Quantifying Baryonic Feedback on the Warm–Hot Circumgalactic Medium in CAMELS Simulations

Publication: ApJ (2025)

In this study, we use data from the CAMELS simulation suite to explore how different subgrid implementations of stellar and AGN feedback affect the distribution of baryons in and around halos. We find that SIMBA's feedback model, while injecting less total energy than IllustrisTNG, more effectively expels gas beyond the halo boundary, suggesting that SIMBA's coupling to the surrounding medium is more efficient.

The baryonic physics shaping galaxy formation and evolution is complex, spanning a vast range of scales, and is thus challenging to model. Cosmological simulations rely on subgrid models of these processes that result in significantly different predictions. It is essential that we understand how models of stellar and active galactic nuclei (AGN) feedback impact the behavior of baryons as a function of halo mass and redshift. This paper presents results on the effect of parameters that govern the subgrid implementation of stellar and AGN feedback modes in the SIMBA and IllustrisTNG suites of the Cosmology and Astrophysics with MachinE Learning Simulations (CAMELS).

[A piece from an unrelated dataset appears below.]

Paper: PMC4878540
Gene lists read by software from the paper's tables and supplementary files (Rummagene). Names were converted to human gene symbols, whatever the organism studied; row order is not kept.

Column: mmr-13-06-4599.nxml--Gene_symbol
Caption: DETs than the RA group, while the two groups had six DETs in common (**Table I**)  Common differentially expressed transcripts between the RA group and the OA groupP-valuePLCB1ITGB2COL9A3MASP1NPTX1PLCH2
Genes (6): ITGB2, NPTX1, PLCB1, MASP1, PLCH2, COL9A3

Specifically, we focus on the A_SN1, A_SN2, A_AGN1, and A_AGN2 parameters, which affect mass loading and speed of winds, accretion rates, and energy and momentum flux of stellar and AGN feedback. We explore how the subgrid implementation differences between the two suites affect the pure cumulative feedback energetics and the baryon distribution around halos, using the circumgalactic medium (CGM) gas fraction and closure radius (the radius at which the baryonic mass enclosed matches the total cosmic baryon fraction) as key metrics.

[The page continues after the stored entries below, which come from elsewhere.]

Paper: PMC10229630
Gene lists read by software from the paper's tables and supplementary files (Rummagene). Names were converted to human gene symbols, whatever the organism studied; row order is not kept.

Column: 41522_2023_Article_390.nxml--Gene
Caption: liver tissues using Trizol reagent (Takara, Japan) following the instructions of the manufacturer. RNA (**1**)  Primers used for real-time qPCRβ-actinACCFASLPLACSL1FADS1CYP2C45APOAIPPARαCPT-1LEPRJAK2STAT3HSL
Genes (8): ACSL1, LIPE, FADS1, JAK2, FAS, STAT3, LEPR, LPL
Gene lists read by software from the paper's tables and supplementary files (Rummagene). Names were converted to human gene symbols, whatever the organism studied; row order is not kept.

Genes (74): PTPRB SPTBN1 DVL3 NF1 PJA2 KDM5A BCL2L1 TP53 WRN ARRB1 KRAS SREBF2 RB1 CCND1 ZNF407 NCOA6 NRAS CTNNB1 FBXW7 TLN1 E2F3 CUL3 CHD4 PIK3CG MDM2 MDM4 CDKN2A KMT2C TRIO SMARCA2 PIK3R1 NSD3 WDR33 BRAF IKBKB SPEN MYC WNK1 KEAP1 CDK4 KDM6A RIF1 IDH1 PPP2R1A RANBP2 SMARCA4 RUNX1 BAP1 MCL1 ARID1A NFE2L2 AFDN PIK3CA ARID2 ERBB2 EP300 CASP8 NCOR1 CREBBP PTEN SETD2 CDK6 ARHGEF1 PLCE1 CCNE1 NSD1 EGFR APC EPB41L3 ABL1 ATM PTPN11 POM121C AKT1
Column: oncotarget-08-36115-s004.docx-0-Unnamed_0
Caption: information can be referred to Supplementary Section 8 and Supplementary Tables 13, 14, 15, **16**

Genes (6): EGFR RUNX1 PTPRB MDM2 UBA1 LFNG
Column: oncotarget-08-36115-s003.docx-0-Linkers_Weight-2_genes
Caption: multiple cancer types. More detailed information can be referred to Supplementary Section 8 and **Supplementary Tables 13**

Paper: PMC5482642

Figure 1. Total cumulative feedback energy (top row), CGM gas fraction (middle row), and closure radius (bottom row) as functions of halo mass at z = 0, with IllustrisTNG simulations in green and SIMBA simulations in purple. From left to right, we vary ASN 1, ASN 2, AAGN 1, and AAGN 2, where the fiducial model is indicated with a solid line, and the minimum and maximum values of the parameter space sampled in CAMELS are indicated with a dashed line and a dotted line, respectively. Of the four parameters, ASN 1 is the most efficient at modulating the cumulative feedback energy and fCGM. While IllustrisTNG has overall higher cumulative energy, we find that the closure radius for SIMBA runs is significantly greater than that of IllustrisTNG runs, due to the more efficient depletion of baryons from the CGM in SIMBA.

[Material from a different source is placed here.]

Column: Table1.xlsx-S4_DEGs_of_CD8_T2_vs_CD8_T3-Table_S4_Characteristic_markers_of_CD8_T_2_vs_CD8_T_3; Table1.xlsx-S4_DEGs_of_CD8_T2_vs_CD8_T3-Unnamed_7
Genes (229): ITGB7, C12orf75, OFD1, CCND3, CCL4L2, NOSIP, RPS13, PLEKHF1, CD7, CD247, CFL1, ABI3, SELPLG, RPS28, RPL8, TFDP2, IQGAP2, GIMAP1, TTC38, DNAJB1, PABPC1, DIAPH1, C1orf21, B2M, TNFSF10, BIN2, BTG1, OCIAD2, BATF, ZFP36L2, CD160, FCRL6, RPS29, ARPC5, CHST12, ACTN4, CD8A, TRAT1, CD74, ABHD17A, GCC2, S100A6, CNN2, LEPROTL1, SSBP3, RORA, FCGR3A, PLEK, CD52, CAPNS1, RPL37, TSPAN14, ID2, GLIPR2, JUN, TPM4, RPS10, LYAR, LGALS1, EMP3, AHNAK, PLP2, ITGB1, BTG2, GZMB, ATM, NCK2, ZEB2, MSN, LRRFIP1, DUSP2, MTPN, CAP1, MYL6, IL7R, RPL34, SCP2, S1PR5, UCP2, ITGAL, SLC38A1, LSP1, PTMS, LTB, RPS18, TUBA1B, RPL9, VCL, CDC42EP3, HLA-DPB1, CX3CR1, RPL41, RPLP2, XBP1, ARPC2, LIMS1, RPS21, CALR, NKG7, LIMD2, ACTG1, INPP4B, LCP1, CLDND1, DENND2D, THEMIS, DBI, CXCR4, TCF7, OSTF1, GZMK, RABAC1, HOPX, HINT1, COTL1, TIGIT, SYNRG, ASCL2, SPON2, RPS8, CD6, RAP2B, EPB41, RAP2A, SH3BGRL3, NHERF1, CBLB, TSPO, SH2D1A, MT-ND1, CD69, CD99, RPL13, IFITM2, CTSD, GZMH, S100A11, CRTAM, S100A4, FLNA, TGFB1, PRR5L, LY6E, RAP1B, TNFRSF1B, ACTR3, KLRB1, EEF1B2, CEP78, PDCD4, FGFBP2, GNPTAB, ETS1, EEF1A1, LDHB, YWHAQ, CTSC, MCUB, CTSW, LAIR2, ADRB2, TOB1, SSBP4, KLRD1, PHACTR2, EOMES, CD320, CAST, ZNF683, PPBP, PRF1, SMDT1, JUNB, GSTP1, DUSP1, RPL36, TGFBR3, ANTKMT, PRMT2, SRSF5, LITAF, APOBEC3G, STK17A, ARHGAP10, SVIP, RPS15A, RPLP1, ANXA1, NUCB2, LYST, MYO1G, CMC1, CD3G, CLIC3, DSTN, LLGL2, FCMR, ADGRG1, FOS, RPS5, PATL2, ACTB, GNLY, EBP, CRIP1, ISG20, HLA-C, CD27, MT-ND3, TNFAIP8, SPN, TSPAN32, S100A10, GIMAP4, SARAF, RPL39, GPR183, TMSB10, PIM1, TBX21, PRSS23, EFHD2, RPS12, CD226, PIK3R1, DYNLL1, ITGB2, MYO1F, STING1

Column: Table1.xlsx-S6_DEGs_across_groups-Table_S6_DEGs_analysis_across_groups_in_CD8_T_cells; Table1.xlsx-S6_DEGs_across_groups-Unnamed_7
Genes (296): IQGAP2, SPN, RSF1, RESF1, MTLN, DDX46, DUSP2, S100A9, HLA-DRB5, BIN2, CX3CR1, PNN, NCF1, PLCG2, RPS10, JUND, DIAPH1, DAZAP2, FOS, BZW1, MT-ATP6, GOLGA4, UBE2Q1, RPS23, HADHA, SLAMF7, PTPRC, HBA1, NUCKS1, BRD10, ZEB2, CLEC2D, RPL18A, LYZ, BIN1, BCLAF1, CMC1, KLRD1, ZAP70, RPS26, MT-ND3, FCGR3A, TAGLN2, PRRC2C, ANKRD11, CKLF, SSBP3, CAST, HSPE1, RAP1B, PPP1R14B, LRRFIP1, YBX3, KLF2, LAIR2, RPS20, FUS, RPL7, PCSK7, TPM4, YWHAZ, CD3G, ARHGAP30, RAD21, RPS4X, EFHD2, BAZ1B, TNFSF10, ALOX5AP, PRMT2, GPATCH8, BPTF, HNRNPU, DUSP1, MNDA, SKAP1, MACF1, RPS27, HLA-C, FYB1, HLA-DQA1, TBX21, ITM2A, NKG7, SEC61B, LSP1, MBD2, CORO1B, NCOR1, HBB, ANXA6, CEP78, MT1X, RPL30, SRGN, STK17A, GZMK, HLA-DQB1, XRCC6, TRAPPC10, NDUFA1, MT-ND4, ARID4B, S100A8, TLN1, ERAP2, MT-ND2, SKAP2, H1-2, RPS3A, PCM1, UBC, XCL2, PYHIN1, AKAP13, TMA7, IRF1, FGL2, KLF6, UQCR11, CD74, RPS5, PTPRA, EVI2B, HOPX, GNLY, PRPF38B, FGFBP2, LITAF, CAPNS1, TTC38, C1orf162, YWHAQ, UTRN, LTB, LBH, APBB1IP, NRGN, STAT1, ZBTB38, BTG1, COX7C, MZT2A, RPL36A, ATRX, RPL37, ATP5MG, SEC61G, SCAF11, MT-ND4L, AIF1, TRA2B, MIF, SYNE2, UCP2, PTMS, TYMP, ABI3, KLRB1, HLA-DRB1, PPDPF, PDIA3, NIPBL, UBL5, PRPF40A, CD8A, HINT1, GOLGB1, RPL34, ATP5F1E, MYO1F, SYNE1, RPL23A, TPM3, DIP2A, FTL, NFATC3, CD27, MT-ND1, CD320, RAC1, CCL4L2, SH3KBP1, NFKBIA, EZR, TLE5, PLEKHF1, OST4, CEP350, SRPRA, PPBP, GZMB, KDM5A, ATP5PB, MPHOSPH8, PARP1, HLA-F, KLF3, TRIM56, RPL41, JUNB, SNRPF, VIM, SLC38A2, C1orf21, ARHGDIB, TAX1BP1, CTSW, EEF1B2, COMMD6, ADGRG1, APOBEC3C, MYO1G, NDUFB1, CD81, RPS29, MBP, CD8B, PRSS23, SCP2, EIF2AK1, RPL39, EVL, GZMH, ATP5ME, TCF25, RPL13A, CYTH4, CST7, C1orf56, CLIC3, RPS18, MXRA7, BOD1L1, IFITM2, TSC22D3, ITGB1, ATP5MK, TFDP2, ASCL2, RPS4Y1, RPL36, RPS21, FOSB, CRIP1, ARPC2, ILF3, IKZF3, NUCLEOLIN, S100A11, ARL4C, NHERF1, ITGB1BP1, ZFP36, MSN, GPR171, ARPC1B, CHD4, SPON2, CENPC, PRF1, JUN, HBA2, ISG15, SAT1, S1PR5, CXCR4, PPP1CA, NDUFA3, PNRC1, H4C3, HEBP2, DGKZ, ARHGAP10, SAMD9, JAK1, RPS28, MT2A, ABHD17A, FAU, IFITM1, ROCK1, RORA, YWHAB, TMX4, IL7R, PAK2, TXNIP, ADRB2, TMEM258, POLR2L, ARL6IP5, RBM25, IK, HLA-B, SF3B2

Interestingly, we find that SIMBA's feedback model, while injecting less cumulative energy than IllustrisTNG, more effectively displaces gas beyond a galaxy's halo. This suggests that SIMBA's baryonic coupling to the surrounding medium is more efficient. Our results highlight the importance of feedback implementation details and also provides evidence that stellar and AGN feedback modes are highly coupled in these subgrid models, with stellar feedback efficiency having a large effect on black hole growth and the activation of AGN feedback.